### BRIEF
Your task is to transcribe, without alteration, the lines from the top of the material below through the line bearing "Caption: locus x", inclusive.

### INFORMATION SHOWN
---
Column: bty301_supplementary_data2.txt--hgnc_symbol
Caption: locus x and a gene. Lists of genes identified as tissue-related are provided in **Supplementary Data**  Click here for additional data file
Genes (1701): UBE2D1, LUM, CACNA2D1, PKD2L1, MYH9, ENPP1, TCF7L2, PDE4DIP, CYBA, GBE1, TRIB1, HLA-DPB1, MGP, JAG1, CHRNA5, ADAMTS9, CENPW, ALOX12, NFATC3, EEF1A1, TBX20, VWF, NUCB2, BMPR2, PPP2R1A, POLR2A, UGT1A8, TGFBR2, TGFB1, KCNK17, TRPC6, ITGB1, DOCK7, VCL, SLC4A1, SLC11A1, PLA2G1B, DYSF, PTEN, ITGA5, LAMP2, UGT1A7, STK39, DLG4, FTH1, KCNK3, LRP6, GUCY1A1, KCND3, PSRC1, TJP1, SLC26A8, EMD, FABP2, TRPC5, PLA2G4C, TF, PLCD1, STAT6, PTPRD, APLN, VCAN, HLA-DQA1, FOXO3, KAT6B, AGTR2, DKK1, ATP5F1A, ID2, HAND2, HMOX1, CHD7, KCNJ1, DDAH2, SCNN1G, ELAVL1, PPARA, SUPT3H, KHK, CD14, GSTM4, G6PC3, ADAMTS7, COL18A1, NCOA2, NCAM1, CCL20, COX7B, CD46, CHI3L1, CACNB2, CRIPTO, ARRB1, NAMPT, MAP2K2, SLC9A1, PRKAG1, INS, PNPLA8, TEK, EHMT1, ACVR1, HBEGF, PPIA, FHL2, CHRM3, CMYA5, ATP1B1, PDIA2, FADS2, SLC30A8, PROZ, RO60, PFKFB2, EP300, EGLN1, OXTR, RIPK1, SOCS3, CD44, ANGPTL4, CD163, CD40, GATA3, SMYD1, CITED2, CCN2, GAB1, UCP3, ACADL, IL2RA, IL4, FCGR3A, PTH, EHD4, KCNJ2, UCP1, CDK1, HEY1, TANK, RARA, ORAI1, CXCR1, LMCD1, PPP1R3B, ERAP1, S100A9, ADRB2, LCN2, CFLAR, MFN2, HSPG2, EHD1, KCNQ5, SRF, LRP5, TLR8, IL2, CMA1, HRAS, MAPK1, MYLIP, ADA, SFTPD, FADS3, NFAT5, MSRA, TIMP1, NEGR1, DLG1, PEMT, SOD2, CNR2, SOX6, MASP2, NCK1, TNNI1, LOX, SQSTM1, PROX1, DAG1, IL18, ECE1, ENAH, WNT3A, AGL, IL7, MASP1, CYP1A2, SLC3A2, TNFRSF11B, FGD1, NKX2-6, NFKBIL1, SCD, CTSK, GPC3, TNFRSF1B, VTN, BHMT, PRL, ADD1, GP1BA, ACTN4, PTPN1, WNK1, CCL7, SLC16A1, CP, BDKRB2, FOXP3, ITLN1, PLN, AMPD1, MYOCD, NECTIN2, LPA, PIM1, GYS1, LAMA4, PRNP, LEPR, ROR1, VIM, LBH, CEP85L, PRKG1, LPL, ARVCF, ATXN2, OLFM4, UBE2I, AGER, HLA-DQB1, FBN2, PKN2, TEAD1, CST3, FHIT, CXCL12, SLC2A4, ALOX5AP, OGG1, ALOX5, FN1, CALCA, DPP4, KCNQ1, ADRA2B, TFR2, ABCG5, IL38, ARFGEF2, ERG, IMMT, DACH1, ROCK1, IKZF1, NOX1, ITGA1, APOC1, ADAM9, PON1, MMP1, FTL, AGTRAP, ACP1, CD55, IL1RN, PCK1, LPAR1, ABCC1, PPP3CA, GPC6, RFC1, HDAC1, GPX1, ZIC3, PTHLH, IL15, HDAC5, SLC8A1, MYOZ2, MYOT, ZNF652, HTR4, RAD51B, DSP, PRKD2, TRAP1, VEGFC, CSF2, GIPR, GJC1, TRPV1, PTCH1, MYL4, UBE2D3, ITPR2, KRAS, DNAH5, MDK, FGF5, FGFRL1, MECOM, TRIM55, ATP2B2, GNAI2, RBFOX1, APOE, BHMT2, NRG1, MYPN, ABL1, IL1R2, TMEM18, NEXN, VIPR2, CLCNKA, MLXIPL, EFNB2, STAT5B, GJA5, SLC2A1, SALL1, MTHFD1, CAPN3, ABCB11, IL1RAP, TRIM21, PCSK9, CBL, TTR, MDH1, IGFBP1, CSNK2A2, HIF1A, PTPN2, FLNC, FHOD3, ANXA2, IL33, NPHS2, MMP8, FNDC5, BMPR1A, CFP, STUB1, HLA-A, P2RX7, ITGAM, AHR, GDF15, ATP5F1B, COL6A3, MYLK, SERPINA4, CCR4, CSK, PDE1A, SCO2, KLF15, ANGPT1, RELA, FCGR3B, AVPR2, UGT1A3, ATP6AP2, ADRB3, PDIA3, RGS2, AFF1, DMD, NCOA1, CXADR, TNS1, CALM1, ALPL, HLA-C, RGS5, PTGER3, COL4A2, TCF21, HAND1, EGR1, ART3, ITGA2B, CRH, HSPB1, MAP3K5, ADAM12, CAPN5, ASAH1, P2RY2, HJV, PIK3CG, NR3C2, PLEC, KCNIP1, ANPEP, CFTR, FABP5, WWOX, MRAS, TNNI2, MYOM1, HCN4, SYNE1, ALB, FTO, ATP2B4, TLR7, NFE2L2, PRKCQ, FABP4, TRPM3, XIRP1, CYP2C8, NAT2, TLR3, TAL1, LIPG, PDK4, C4B, YBX1, AKT2, ITGA7, ACTA1, SP1, MEF2D, ID3, LAMA2, SORT1, LCT, UTS2, P2RX1, HMGB1, CDKAL1, SMAD2, AVPR1A, PTK2, EDNRB, LDHA, PTGES, PPP2CA, CLU, DGAT2, P2RY1, SREBF1, VEGFA, ADAM17, REN, KCNQ3, TPCN1, CLOCK, HFE, IDE, ARG1, MTOR, THBD, LSP1, GRK2, SLC20A1, FABP1, POU5F1, PDGFB, KCNJ3, IL27, PNPLA2, BIN1, NDUFS2, PRKAG2, CNTN4, SLC4A7, CDC42, MYH6, DRD2, MED13L, SREBF2, GRK5, FNDC4, IL2RG, SLC29A1, RYR3, EPHA1, MYL3, MYOF, CXCL10, GNPDA2, HBS1L, OSM, ATP2A2, RORA, LMNA, CUBN, MTNR1B, MMP9, ADRB1, CILP2, CSMD1, RETN, PRKCD, ATP2B1, TNFSF4, KAT2B, LDLRAP1, UBE2L3, IRF1, SERPINA6, RDX, NTRK2, ABCB4, TWIST1, EDN3, CAMK2G, JMJD1C, TRIM63, HCRTR2, IL1A, RBM20, ALDOA, AXIN1, INPP5D, KCNK2, SOS1, YWHAG, RNF207, PLA2G2A, MME, SLC23A1, TLR4, HNF1A, CHRM2, GRK4, TIMP4, MAP2K5, PDE3A, SIRPA, SCARB2, SCN10A, MB, IFIH1, POPDC1, COBLL1, HDAC4, FBN1, TBXA2R, PGF, LRP2, CSRP3, G6PC2, ANO1, RRAD, POMC, ENG, SCN1B, FGB, SRCAP, SEC16B, S1PR1, CORIN, TPM2, UMOD, AKR1B1, TNNT1, ZEB2, OBSCN, TNFSF15, IL12A, DNM1L, SPARC, NPPA, PPARGC1B, CTF1, BAX, ACTB, MCL1, CBS, ACACB, IDH3A, PROM1, TNFSF12, PARP1, SH2B1, TLR2, LTBP2, CFD, SOD1, PDE1B, NFATC1, PRKAA2, PROC, INSR, SLC6A8, TTN, TFAP2A, FURIN, PRKAR1A, CYSLTR2, ADIPOR1, MAP1LC3A, RCAN1, GCG, SH2B3, UCN, GRB2, DHCR7, CCL2, TNXB, SGCD, PER3, CYCS, ORMDL3, ARRB2, KCNJ4, KCNN3, S100A6, PLAT, GCK, HDAC3, GAA, CLIC1, HSPB7, NT5E, BDH1, STIM1, DRD4, GHRL, CCL5, BCAT1, KLF2, PRKCA, GSTO1, SLC12A3, IRX4, UGT1A10, PPP1CC, RUNX1, PMVK, F9, OLR1, STC1, ZFAT, KCNH1, TMEM258, MADD, LEP, CDKN1A, NR5A2, ITGA4, GPT, KCNIP2, ILK, SLC39A8, MAPK8, SOST, ARL15, WFS1, DNASE1L1, REST, CACNA1H, PDCD6IP, PPP2R5C, FOXH1, BMPR1B, SLN, PIK3R1, MAP3K1, TNFRSF9, CKMT2, CAV2, PLA2G6, COL15A1, PTGS1, MAOA, CASP8, PON3, NOX5, AKAP9, LRPAP1, F2, SELP, IL12B, SERPINF2, PHACTR1, TFRC, NFKBIZ, PLAUR, MPO, SLC9A3, CAV1, AIF1, MC4R, EGF, CYP3A4, STAT4, SEMA6D, PRKCB, EPHX1, VLDLR, THBS2, NEDD8, BDNF, TOMM40, SERPINA1, MAPK11, GOT2, UGT1A1, CKM, TCN2, SIRT3, SALL4, KCNMB1, F5, NPC1L1, PROS1, EYA4, PTPN22, RACK1, MKKS, CUL3, RAB5A, DTNA, LIPC, FXN, AMBP, ANXA5, GSTCD, PLXNA4, BUD13, FBLN1, IFNG, PPP3R1, EPHX2, APOC3, GRB14, LTC4S, PLCG1, NGF, IL6ST, AKT3, XRCC6, KITLG, SGK3, INSIG2, F11R, FOXA2, HHEX, UTS2R, SYNE2, HAMP, NPR1, KCNH2, MMP13, TXNRD1, PGD, BGN, WRN, MYH10, LYPLAL1, KCNAB1, EVC, HSPA1A, LRP1B, MTR, F12, CHGA, RXRA, IL33R, IRS1, TNFRSF11A, PCSK1, DYNLL1, CD81, LTB, TLR9, TPM1, TRDN, A2M, SHOX2, VHL, NOS2, FGF2, GATA2, PLAGL1, EHD3, GPIHBP1, PRKAB1, HAVCR1, WT1, PTK2B, CTSD, RNASE3, ITGB1BP2, CYP3A5, HSPB6, BNIP3, CD36, DES, PRKCE, NRF1, CACNA1D, IKBKB, LCAT, HLA-DRA, KIT, TYMS, SOX2, RHOJ, TIE1, POSTN, DYRK1A, ABCC9, CCL11, TNNT2, SDHA, ADAM19, CALM2, FDFT1, FLI1, MYOZ1, FGF16, MMP12, GSDMB, DCN, ROCK2, PAPPA, PDE5A, MBL2, PDE4A, TGFB2, PKD1, COX7A1, TFAP2B, KAT5, PLEKHA7, NQO1, ZBTB16, RAMP3, MYL6, TPMT, BCAR1, INPPL1, TP53, HSPB8, TAGLN, IL2RB, S100A1, SMAD6, BIRC5, FAF1, CRYM, SELE, IFNGR2, DMPK, FHL3, NOD2, PKD2, MTCH2, MICA, FOXP2, CX3CL1, TMEM43, ICA1, CLCN6, PSEN2, CIB1, NOS1, JUN, NIPBL, SNTA1, ADCY3, TCAP, JAK1, ISL1, MYH7B, HCAR2, JUP, VDR, IL1B, ADAM15, MYBPC2, CASP9, FASN, FOXO1, TIMP2, IL6, SAA1, DLD, ANXA4, TREM1, TNFSF11, ANK1, NODAL, ERBB3, MYL7, NF1, GOSR2, ACTN3, KCNJ5, IRAK1, KCNK1, GLA, PDE2A, NPR2, FLNA, FUT2, KCNJ11, SMAD4, ACACA, GDF1, CD40LG, PRDM16, GCLM, CRHR1, GNAI1, MVK, FAS, KCNA3, MYH15, SHC1, FGA, HMGA1, CKMT1A, PLCB1, KLKB1, ITGA6, GATA5, SLC4A3, RENBP, ABCG2, AKAP13, CXCR3, SCNN1A, SLC19A1, ACTN2, JAK2, ALCAM, HTR2C, NEB, PLCE1, CHRNA3, C4A, XRCC1, MMP3, NEDD4, IRS2, HHIP, KCNN2, HDAC7, TRPM7, GCH1, CYP1B1, S100A4, ITPR3, MID1, MTHFR, CEBPA, PRKD1, NRAS, KCND2, DECR1, TSC2, PLA2G7, SIRT1, SLC25A3, EXT2, ANXA1, CRP, PTGER4, HEG1, HSD11B1, FABP7, FAAH, CDH1, NOS1AP, FGF21, GCKR, NR1H2, HSPA4, MEF2C, HCN2, FBLN5, GAPDH, FOXC2, OPRM1, EPO, IGF1, CPT1A, ABCB1, KCNJ6, SLC2A9, S100B, TAC1, SLC22A3, ADORA2B, CS, PIK3CA, PPARGC1A, HSP90AA1, SLC6A2, TFPI, CNTNAP2, CELSR2, NTM, ERCC2, AHNAK, CA9, FKBP1B, TBX1, PLD2, FOLH1, TXNIP, ACVRL1, KCNE3, GSR, MAPK7, CAPN10, SULT1A1, ABCC6, CYBB, ADRA1A, SRC, KCNJ12, APAF1, F2R, LPP, RHOA, LGALS3, BAZ1B, NPY, IL13, CDKN1B, NOL3, SOCS2, HSPA8, KCNE2, ALDH2, KCNK9, LTBP4, MRTFA, TGFB3, ATP1A2, IL6R, UGT1A4, TGM2, HTR2B, ZNF202, ITGAV, TLN1, TSLP, CSNK2A1, PTGIS, GPER1, LAMA5, EDNRA, PKP1, COL1A2, CCN4, MIF, F2RL2, MSR1, ERBB4, UGT1A5, UGT1A6, ABCA1, SLCO1B1, CRELD1, TSC1, NOTCH3, CYP2D6, HPR, CXCL16, CLIC2, CYP4F2, GSTP1, ITPR1, ARF6, CALR, HMGCS2, NOS3, SCNN1B, TBX18, COX8A, ATF3, TMEM38A, MAPK9, LAMA1, IGF2R, IL10, HLA-G, VAMP8, IL17A, FGF23, TFAM, ADORA1, YWHAE, MED1, TRAF6, ADRA1B, ITGB2, HMGCR, RBP4, CEBPB, ID1, TNFRSF8, NLRP3, APOD, ABCC8, PXN, MEF2A, REL, KDR, GJD3, SGK1, VCAM1, MEFV, SLC16A3, AKAP10, TSHR, PSAP, SCGB1A1, G6PD, ROS1, NFATC4, NR3C1, GH1, ESR1, NID1, RAP1A, PLG, MSTN, NME2, MAP3K3, ABCG1, CALCRL, ENPEP, FLNB, IL16, PDGFD, ADORA3, SPP1, IGF2, TNFRSF1A, RPS6KB1, PDE11A, RREB1, CSF1, SDHC, TNNI3K, PDGFRA, TNNC1, APOC2, MMP7, MYL2, SCO1, PTGIR, F3, OPA1, HDAC8, TNC, PLTP, ACAN, DSC2, PCCB, HDAC9, MUC16, MDH2, PLCB2, SFN, TBXAS1, MATN2, NR1I2, ESRRG, TNF, SAMM50, DNAH11, CTLA4, THRA, CSF3, SRI, AGXT2, FASLG, F11, PPARG, ZFPM2, HGF, COX6A1, CASQ2, CAT, IGF2BP2, LDB3, CSNK2B, BCOR, INSIG1, OXT, NFIA, NOD1, PEPD, EZR, CHUK, MDM2, EGFR, MICB, CYP19A1, SMG6, SERPINE1, ARFGEF1, DNM2, AOC3, NR1H3, CYP11B1, HP, CAMK2D, STAT3, DPP6, CYP11B2, RXFP1, FYN, FLT4, OPCML, MEIS1, ZFHX3, ACTA2, CKB, COL6A1, IGF1R, CX3CR1, SHH, MACO1, UBE2D2, CASP1, PLA2G5, ELANE, ALOX15, STAT5A, LGALS2, CTNNA3, MVP, PCNA, KCNA5, CASP3, RGS3, SCN5A, LGALS1, ENTPD1, CHIT1, FADS1, SCARB1, AIFM1, C3, PRKACA, ANGPTL2, DKK3, AVP, PKN1, RPL13A, EDN1, ATP6V1E1, THPO, CPT2, HNF4A, KCNMA1, BMP2, TICAM1, CTH, STAT1, CTNNB1, TPCN2, F8, CA4, APOH, ADH1B, PCSK5, CPN1, SBNO1, SELPLG, SLC22A5, TNFAIP3, RAMP1, RYR2, MFGE8, IGFBP3, ADRA2C, GNAS, BMP7, CLEC1B, IL1R1, CXCR2, LTA, CAPN2, TRPV4, GSTT1, FIGN, FUT3, CLTC, GSTM2, MYH7, ATM, ADAMTS13, KIF6, KLK1, IL4R, ADM, FGFR1, PDGFRB, AHSG, LNPEP, BCL2, GATA6, PPP1CB, SDHD, PITX2, RAC1, NFATC2, KCNE1, EGLN3, NOTCH1, ADAMTS1, FLT1, FGF1, PRKAR2B, FGG, CD28, SLC25A4, TNFSF10, UCP2, GATA4, SNCA, FHL1, MYH3, DIO2, SLC35F1, ANK2, MTRR, PRTN3, F7, TRPC3, PPARD, NPC1, MT2A, BCHE, RNLS, NNT, RLN1, APP, CXCR4, MECP2, FOXC1, ELN, BACE2, CPS1, MTPN, NFKB1, PPP3CB, ANGPTL3, XIAP, PCDH15, SORL1, MAP2K6, HDAC2, NPR3, LRP1, RGS4, RPS6KA1, MTTP, STK4, BRCA2, CA2, PROCR, CDH13, FBXO32, MAP2K1, SLC22A4, CCND1, AXL, AGT, NEDD4L, ACE, CPB2, SOCS1, NISCH, HMGA2, GATA1, IL23R, UGT1A9, CELF1, ABCG8, HBB, MMP14, TRIM23, CD34, ACTC1, ATF2, IL7R, SCN1A, THRB, CFH, GLP1R, EDN2, GJA1, TCF3, RAB11A, HRC, TERT, SERPINF1, RAPGEF3, GJA4, MYBPC1, APOA2, SPHK1, NOTCH2, CDH2, AKAP6, BSG, GBA1, SLC12A9, GHSR, CCR2, YY1, TBX5, JPH2, FOS, HLA-B, RAF1, GSK3B, CCR5, APOO, DDR1, SERPINC1, AR, SURF1, MTHFD1L, GNB3, MAPT, SLIT2, PDE7B, AQP1, RSPO3, CTSS, ITGA2, COMT, PTX3, TBL2, MAPK3, SMC3, F13A1, YWHAQ, PNMT, DPT, KNG1, APOA5, DNM3, APOB, PON2, PARK7, ACTN1, PDE4D, B2M, KCNA2, GSTM1, PTGS2, HOPX, SPTBN1, CRYAB, FKBP1A, PLAU, CD274, IL5RA, F2RL3, P2RX4, F2RL1, BCL11A, APOA1, PDZK1, CYP2E1, PTPRM, AK1, TIMP3, HTR2A, CFC1, CYP17A1, MYD88, CNR1, INHBA, LTA4H, APLNR, MYH8, GCHFR, CYP1A1, XBP1, ABO, VASP, ATP2A1, DBH, SOX9, CDKN2B, PTPN11, LDLR, CAMTA1, DSG2, AKT1, THBS1, CTSG, ATP1A3, TRAF2, CAPN1, IL5, ABCC4, TP63, ESRRA, CYP2C19, COL4A1, BMP10, P2RY12, BDKRB1, PDE4B, ARF3, ODAD1, CDKN2A, NRP1, GP6, NDRG4, GOT1, TNNI3, FMR1, ADRA2A, FCGR2A, SLC6A4, HSPD1, GZMB, BAG3, LAMC1, VEGFB, ATP5PF, MRTFB, CPT1B, KL, CDH5, KLF4, PALLD, C1QBP, NUCKS1, WNT11, DDT, SUMO1, CA3, PTAFR, TMEM38B, CASR, TSBP1, UBC, CRY2, FOXP1, PPP1CA, BMP4, CREB1, CNTLN, ERBB2, CACNA1C, CETP, PRKCZ, TGFBR3, APOA4, NPPB, LIPE, DDAH1, TUBB3, SLC2A2, DLC1, BMAL1, ADM2, THBS4, PINX1, GNA12, C5, FABP3, LTBP1, GPC5, SOD3, TH, ANGPT2, AGTR1, NPPC, JAK3, ANKRD1, ANG, PKP2, TYMP, CD4, CYP2C9, TGFBR1, CKMT1B, PTGDS, CALM3, TRPC1, ANKRD2, GSN, BRCA1, ADORA2A, CACNB1, SMARCA4, CCL3, ADCY5, CHRM1, TBX2, ITGA3, CAV3, NEBL, NOX4, MMP2, HBA1, GGT1, RYR1, ACE2, MET, NTN1, IL21, SELL, SLC12A1, SDC4, RLN2, GALNT2, NKX2-5, STK11, APOC4, ICAM1, TXN, APOL1, MAPK14, DGKB, CELF2, CYP7A1, SORBS2, COL3A1, ENO2, POLG, VKORC1, ADAM10, PAK1, BRAF, AQP2, GPR55, USF1, PRKAA1, ADH1C, ACADM, MYBPC3, ATP1A1, TRPM4, CYP2J2, F10, NID2, ESR2, RAB27A, ARF1, PYGM, SMAD7, CREM, HLA-DRB1, PRKAR2A, LRRK2, SMAD3, PRDX1, ALMS1, PDE3B, FXYD1, PPP1R12A, HEY2, JARID2, KMT2A, ZEB1, ITGB3, COL1A1, CD226, VPS13C, KCNJ8, ACADS, FGFR2, SLC4A4, PPP1R12B, FRMD4B, DDC, NT5C2, MMP10, EPAS1, SMAD1, LITAF, TBX3, GDF2, PDLIM1, GNAQ, TGFBI, YWHAZ, CREBBP, MST1, JAZF1, ADIPOQ, HEYL, ASPH, DUSP1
---
### WRITTEN SOLUTION
Column: bty301_supplementary_data2.txt--hgnc_symbol
Caption: locus x and a gene. Lists of genes identified as tissue-related are provided in **Supplementary Data**  Click here for additional data file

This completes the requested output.